A peculiar immunoglobulin M (IgM) identified in eggs of chum salmon (Oncorhynchus keta).

A protein reacting with antibody against chum salmon serum IgM was found in salmon egg yolk. The protein tentatively named IgM-like protein was partially purified from egg yolk extract by removal of euglobulin from the extract by dialysis against a low ionic strength buffer following DEAE ion-exchange chromatography. The IgM-like protein was antigenically identical with serum IgM, showing a complete fusion of precipitin line of the IgM-like protein with that of serum IgM on double immunodiffusion with antiserum IgM. The molecular weight of intact IgM-like protein was assessed by 3% SDS-PAGE to be 495 kDa, smaller than that of serum IgM (750 kDa).

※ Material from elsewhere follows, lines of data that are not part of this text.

# Riboflavin metabolism - Aeromonas veronii TH0426
KEGG pathway avo00740
Organism: Aeromonas veronii TH0426 (Prokaryotes > Bacteria > other Gammaproteobacteria > Aeromonas)
Class: Metabolism > Metabolism of cofactors and vitamins

## Riboflavin biosynthesis, plants and bacteria, GTP => riboflavin/FMN/FAD (module M00125, complete in this genome)
1. GTP => 2,5-Diamino-6-(5-phospho-D-ribosylamino)pyrimidin-4(3H)-one. GTP + 4 H2O <=> Formate + 2,5-Diamino-6-(5-phospho-D-ribosylamino)pyrimidin-4(3H)-one + 2 Orthophosphate (R00425, EC 3.5.4.25). Catalysed by GTP cyclohydrolase II: AMS64_14305; 3,4-dihydroxy 2-butanone 4-phosphate synthase / GTP cyclohydrolase II: AMS64_18910.
2. 2,5-Diamino-6-(5-phospho-D-ribosylamino)pyrimidin-4(3H)-one => 5-Amino-6-(5'-phosphoribosylamino)uracil. 2,5-Diamino-6-(5-phospho-D-ribosylamino)pyrimidin-4(3H)-one + H2O <=> 5-Amino-6-(5'-phosphoribosylamino)uracil + Ammonia (R03459, EC 3.5.4.26). Catalysed by diaminohydroxyphosphoribosylaminopyrimidine deaminase / 5-amino-6-(5-phosphoribosylamino)uracil reductase: ribD (AMS64_18920).
3. 5-Amino-6-(5'-phosphoribosylamino)uracil => 5-Amino-6-(5'-phospho-D-ribitylamino)uracil. 5-Amino-6-(5'-phospho-D-ribitylamino)uracil + NADP+ <=> 5-Amino-6-(5'-phosphoribosylamino)uracil + NADPH + H+ (R03458, EC 1.1.1.193). Catalysed by diaminohydroxyphosphoribosylaminopyrimidine deaminase / 5-amino-6-(5-phosphoribosylamino)uracil reductase: ribD.
4. 5-Amino-6-(5'-phospho-D-ribitylamino)uracil => 5-Amino-6-(1-D-ribitylamino)uracil. 5-Amino-6-(5'-phospho-D-ribitylamino)uracil + H2O <=> 5-Amino-6-(1-D-ribitylamino)uracil + Orthophosphate (R07280, EC 3.1.3.104). Catalysed by FMN hydrolase / 5-amino-6-(5-phospho-D-ribitylamino)uracil phosphatase: AMS64_02730.
5. New starting compound: D-Ribulose 5-phosphate => L-3,4-Dihydroxybutan-2-one 4-phosphate. D-Ribulose 5-phosphate <=> L-3,4-Dihydroxybutan-2-one 4-phosphate + Formate (R07281, EC 4.1.99.12). Catalysed by 3,4-dihydroxy 2-butanone 4-phosphate synthase: AMS64_13215; 3,4-dihydroxy 2-butanone 4-phosphate synthase / GTP cyclohydrolase II: AMS64_18910.
6. 5-Amino-6-(1-D-ribitylamino)uracil + L-3,4-Dihydroxybutan-2-one 4-phosphate => 6,7-Dimethyl-8-(D-ribityl)lumazine. 5-Amino-6-(1-D-ribitylamino)uracil + L-3,4-Dihydroxybutan-2-one 4-phosphate <=> 6,7-Dimethyl-8-(D-ribityl)lumazine + 2 H2O + Orthophosphate (R04457, EC 2.5.1.78). Catalysed by 6,7-dimethyl-8-ribityllumazine synthase: ribH (AMS64_18900).
7. 6,7-Dimethyl-8-(D-ribityl)lumazine => Riboflavin. 2 6,7-Dimethyl-8-(D-ribityl)lumazine <=> Riboflavin + 5-Amino-6-(1-D-ribitylamino)uracil (R00066, EC 2.5.1.9). Catalysed by riboflavin synthase: AMS64_08750, AMS64_18915.
8. Riboflavin => FMN. ATP + Riboflavin <=> ADP + FMN (R00549, EC 2.7.1.26). Catalysed by riboflavin kinase / FMN adenylyltransferase: AMS64_20195.
9. FMN => FAD. ATP + FMN <=> Diphosphate + FAD (R00161, EC 2.7.7.2). Catalysed by riboflavin kinase / FMN adenylyltransferase: AMS64_20195.

## Further reactions
  FMN => Riboflavin. FMN + H2O <=> Riboflavin + Orthophosphate (R00548, EC 3.1.3.102, 3.1.3.2). Catalysed by acid phosphatase (class B): AMS64_21290; FMN hydrolase / 5-amino-6-(5-phospho-D-ribitylamino)uracil phosphatase: AMS64_02730.
  Riboflavin => Reduced riboflavin. Reduced riboflavin + NADP+ <=> Riboflavin + NADPH + H+ (R05707, EC 1.5.1.41). Catalysed by NAD(P)H-flavin reductase: fre (AMS64_00790).
  FMN => Reduced FMN. Reduced FMN + NAD+ <=> FMN + NADH + H+ (R05705, EC 1.5.1.41). Catalysed by NAD(P)H-flavin reductase: fre.
  Dimethylallyl phosphate + Reduced FMN => Prenylated FMNH2. Dimethylallyl phosphate + Reduced FMN <=> Prenylated FMNH2 + Orthophosphate (R11225, EC 2.5.1.129). Catalysed by flavin prenyltransferase: AMS64_04900.
  FMN => Reduced FMN. Reduced FMN + NADP+ <=> FMN + NADPH + H+ (R05706, EC 1.5.1.38). Catalysed by FMN reductase (NADPH): AMS64_14335.
  Riboflavin => Reduced riboflavin. Reduced riboflavin + NAD+ <=> Riboflavin + NADH + H+ (R09750, EC 1.5.1.41). Catalysed by NAD(P)H-flavin reductase: fre.
  Dimethylallyl diphosphate => Dimethylallyl phosphate. Dimethylallyl diphosphate + H2O <=> Dimethylallyl phosphate + Orthophosphate (R12896, EC 3.6.1.-). Catalysed by ADP-ribose diphosphatase: nudF (AMS64_03990); phosphatase NudJ: AMS64_07595.

## Modules complete in this genome
  Riboflavin biosynthesis, plants and bacteria, GTP => riboflavin/FMN/FAD (M00125)
GCA_900637515.1 (dienerlab/2026_strain_course): ectoine biosynthesis
Organism: an organism or community that the file does not name
3 reactions and 3 genes.

reaction | equation | compartment | EC | gene rule | PMID
ATP:L-aspartate 4-phosphotransferase | ATP + L-Aspartate <=> ADP + 4-Phospho-L-aspartate | cytosol | 2.7.2.4 | LR134375_1_731 | -
L-Aspartate-4-semialdehyde:NADP+ oxidoreductase (phosphorylating) | Phosphate + NADP + L-Aspartate4-semialdehyde <=> H+ + NADPH + 4-Phospho-L-aspartate | cytosol | 1.2.1.11 | LR134375_1_977 | -
L-2,4-diaminobutyrate:2-oxoglutarate 4-aminotransferase | L-Glutamate + L-Aspartate4-semialdehyde <=> 2-Oxoglutarate + L-2,4-Diaminobutyrate | cytosol | 2.6.1.76 | LR134375_1_215 | -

Upon 10% SDS-PAGE with mercaptane and subsequent Western blotting with antiserum IgM, the IgM-like protein separated into three components with molecular weights of 68 kDa, 51.5 kDa, and 23 kDa. The 68 kDa, the most minor component, and the 23 kDa, the smallest molecular weight component, were identified, respectively, as H and L chain in view of their molecular weights identical to those of serum IgM. The 51.5 kDa, the main component, was also identified as H chain, since it reacted with antiserum IgM absorbed with purified L chain. From these results, it was concluded that the IgM-like protein in egg yolk, having a lower molecular weight than that of serum IgM, consists of H chain of smaller molecular weight as well as H and L chain of ordinary molecular weight.